86. fatty-acid--CoA ligase (anteiso-C17:1), EC 6.2.1.2, 6.2.1.3
   ATP + CoA + Fatty acid (Anteiso-C17:1) <-> PPi + H+ + AMP + Anteiso-C17:1 CoA  (cytosol)
   Genes: BAABZL010000001_1_4392 or BAABZL010000001_1_556

87. fatty-acid--CoA ligase (Iso-C17:1), EC 6.2.1.2, 6.2.1.3
   ATP + CoA + Fatty acid (Iso-C17:1) <-> PPi + H+ + AMP + Iso-C17:1 CoA  (cytosol)
   Genes: BAABZL010000001_1_4392 or BAABZL010000001_1_556

88. fatty-acid--CoA ligase (Iso-C14:0), EC 6.2.1.2, 6.2.1.3
   ATP + CoA + fa1 -> PPi + AMP + Iso-C14:0 CoA  (cytosol)
   Genes: BAABZL010000001_1_4392 or BAABZL010000001_1_556

89. fatty-acid--CoA ligase (anteiso-C15:0), EC 6.2.1.2, 6.2.1.3
   ATP + CoA + fa4 -> PPi + AMP + Anteiso-C15:0 CoA  (cytosol)
   Genes: BAABZL010000001_1_4392 or BAABZL010000001_1_556

90. fatty-acid--CoA ligase (Iso-C15:0), EC 6.2.1.2, 6.2.1.3
   ATP + CoA + fa3 -> PPi + AMP + Iso-C15:0 CoA  (cytosol)
   Genes: BAABZL010000001_1_4392 or BAABZL010000001_1_556

91. fatty-acid--CoA ligase (Iso-C16:0), EC 6.2.1.2, 6.2.1.3
   ATP + CoA + fa6 -> PPi + AMP + Iso-C16:0 CoA  (cytosol)
   Genes: BAABZL010000001_1_4392 or BAABZL010000001_1_556

92. fatty-acid--CoA ligase (Iso-C17:0), EC 6.2.1.2, 6.2.1.3
   ATP + CoA + fa11 -> PPi + AMP + Iso-C17:0 CoA  (cytosol)
   Genes: BAABZL010000001_1_4392 or BAABZL010000001_1_556

93. acyl coa transferase (c18:1(c9)), EC 6.2.1.2, 6.2.1.3
   ATP + CoA + Oleate -> PPi + H+ + AMP + cis-octadec-9-enoyl-coa  (cytosol)
   Genes: BAABZL010000001_1_4392 or BAABZL010000001_1_556

94. b-ketoacyl synthetase (Iso-C14:0), EC 2.3.1.179, 2.3.1.41
   12 H+ + 8 NADPH + 4 Malonyl-acyl-carrierprotein- + Iso-C6:0 ACP -> 4 H2O + 4 CO2 + 8 NADP + 4 ACP + Iso-C14:0 ACP  (cytosol)
   Genes: BAABZL010000001_1_85

95. b-ketoacyl synthetase (Iso-C15:0), EC 2.3.1.179, 2.3.1.41
   12 H+ + 8 NADPH + 4 Malonyl-acyl-carrierprotein- + Iso-C7:0 ACP -> 4 H2O + 4 CO2 + 8 NADP + 4 ACP + iso-C15:0 ACP  (cytosol)
   Genes: BAABZL010000001_1_85

96. b-ketoacyl synthetase (C15:0), EC 2.3.1.179, 2.3.1.41
   15 H+ + 10 NADPH + 5 Malonyl-acyl-carrierprotein- + Fatty Acid (n-C5:0 ACP) -> 5 H2O + 5 CO2 + 10 NADP + 5 ACP + pentadecanoyl-ACP (n-C15:0ACP)  (cytosol)
   Genes: BAABZL010000001_1_85

97. b-ketoacyl synthetase (Iso-C16:0), EC 2.3.1.179, 2.3.1.41
   15 H+ + 10 NADPH + 5 Malonyl-acyl-carrierprotein- + Iso-C6:0 ACP -> 5 H2O + 5 CO2 + 10 NADP + 5 ACP + Iso-C16:0 ACP  (cytosol)
   Genes: BAABZL010000001_1_85

98. b-ketoacyl synthetase (C17:0), EC 2.3.1.179, 2.3.1.41
   18 H+ + 12 NADPH + 6 Malonyl-acyl-carrierprotein- + Fatty Acid (n-C5:0 ACP) -> 6 H2O + 6 CO2 + 12 NADP + 6 ACP + heptadecanoyl-ACP (n-C17:0ACP)  (cytosol)
   Genes: BAABZL010000001_1_85

99. MALONYL-ACPDECARBOX-RXN, EC 2.3.1.179, 2.3.1.41
   H+ + Malonyl-acyl-carrierprotein- -> CO2 + Acetyl-ACP  (cytosol)
   Genes: BAABZL010000001_1_85

100. Acyl-[acyl-carrier-protein]:malonyl-[acyl-carrier-protein] C-acyltransferase (decarboxylating), EC 2.3.1.179, 2.3.1.41
   H+ + Malonyl-acyl-carrierprotein- + Acetyl-ACP -> CO2 + Acetoacetyl-ACP + ACP  (cytosol)
   Genes: BAABZL010000001_1_3649 or BAABZL010000001_1_4392 or BAABZL010000001_1_556 or BAABZL010000001_1_80 or BAABZL010000001_1_84 or BAABZL010000001_1_85
One subsystem of 168.12 (emmamglass/PATHGENN), a genome-scale metabolic model of Treponema pallidum subsp. pertenue: 4 reactions and 4 genes.
The model file names no subsystems; reactions are grouped by the subsystem or pathway that their identifiers have in BiGG, VMH, KEGG or MetaCyc.

- D-fructose-6-phosphate + ATP <=> ADP + H+ + D-fructose-1,6-bisphosphate in the cytosol. Phosphofructokinase (EC 2.7.1.11), encoded by tpa:TP_0108.
- Glycerone-phosphate + Glyceraldehyde3-phosphate <=> D-fructose-1,6-bisphosphate in the cytosol. Fructose-Bisphosphate Aldolase, Putative (EC 4.1.2.13), encoded by tpa:TP_0662.
- H4MPT + L-Serine <=> 5,10-Methylenetetrahydromethanopterin + H2O + Glycine in the cytosol. 5,10-methylenetetrahydromethanopterin:glycine hydroxymethyltransferase (EC 2.1.2.-, 2.1.2.1), encoded by fnc:HMPREF0946_01282 or tpw:TPANIC_0329.
- Formaldehyde + D-Xylulose5-phosphate <=> Glyceraldehyde3-phosphate + Glycerone in the cytosol. D-Xylulose-5-phosphate:formaldehyde glycolaldehydetransferase (EC 2.2.1.3), no gene assigned.

Genes: tpa:TP_0662, tpa:TP_0108, fnc:HMPREF0946_01282, tpw:TPANIC_0329

Subsystem: Methane metabolism
One subsystem of filtered-Reactions.tbl (DriesClose/Validation-PaRMMoSaHN), a genome-scale metabolic model of an organism or community that the file does not name: 6 reactions and 2 genes.

- H2O + NAD → 2 H+ + AMP + Nicotinamide ribonucleotide in the cytosol. NAD+ phosphohydrolase (EC 3.6.1.23, 3.6.1.9, 3.6.1.19), encoded by BPNJPA_14830.
- ATP + Nicotinamide ribonucleotide ⇌ NAD + PPi in the cytosol. ATP:nicotinamide-nucleotide adenylyltransferase (EC 2.7.7.18), no gene assigned.
- NH3 + ATP + Deamido-NAD → 2 H+ + NAD + AMP + PPi in the cytosol. deamido-NAD+:ammonia ligase (AMP-forming) (EC 6.3.5.1), encoded by BPNJPA_10820.
- H2O + ATP + L-Glutamine + Deamido-NAD → 2 H+ + NAD + L-Glutamate + AMP + PPi in the cytosol. Deamido-NAD+:L-glutamine amido-ligase (AMP-forming) (EC 6.3.5.1), encoded by BPNJPA_10820.
- H2O + Deamido-NAD → 2 H+ + AMP + Nicotinate ribonucleotide in the cytosol. Deamino-NAD+ nucleotidohydrolase (EC 3.6.1.23, 3.6.1.9, 3.6.1.19), encoded by BPNJPA_14830.
- ATP + Nicotinate ribonucleotide ⇌ PPi + Deamido-NAD in the cytosol. ATP:nicotinamide-nucleotide adenylyltransferase (EC 2.7.7.18), no gene assigned.

Genes: BPNJPA_14830, BPNJPA_10820

Subsystem: NAD salvage pathway II (PNC IV cycle)
Lactobacillus helveticus H9 (Tjmoutinho/Lactobacillus): Sphingolipid metabolism
Organism: Lactobacillus helveticus H9
4 reactions and 4 genes.
The model file names no subsystems; reactions are grouped by the subsystem or pathway that their identifiers have in BiGG, VMH, KEGG or MetaCyc.

- H2O + LacCer <-> Galactose + Glucocerebroside in the cytosol. beta-D-Galactosyl-1,4-beta-D-glucosylceramide galactohydrolase (EC 3.2.1.23), encoded by 767456_._3_._peg_._1543 or 767456_._3_._peg_._1544.
- H2O + LacCer <-> beta D-Galactose + Glucocerebroside in the cytosol. beta-D-Galactosyl-1,4-beta-D-glucosylceramide galactohydrolase (EC 3.2.1.23), encoded by 767456_._3_._peg_._1543 or 767456_._3_._peg_._1544.
- H2O + Sphingomyelin <-> H+ + Ceramide + Phosphocholine in the cytosol. Sphingomyelin cholinephosphohydrolase (EC 3.1.4.12), encoded by 767456_._3_._peg_._1022.
- Neu5Ac + Cerebroside <-> H2O + GM4 in the cytosol. Acylneuraminyl hydrolase (EC 3.2.1.18), encoded by 767456_._3_._peg_._921.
· · ·
What the task requires - Using the listing above, say how many of its lines contain the string "forming", giving nothing but the figure.

Response area - 2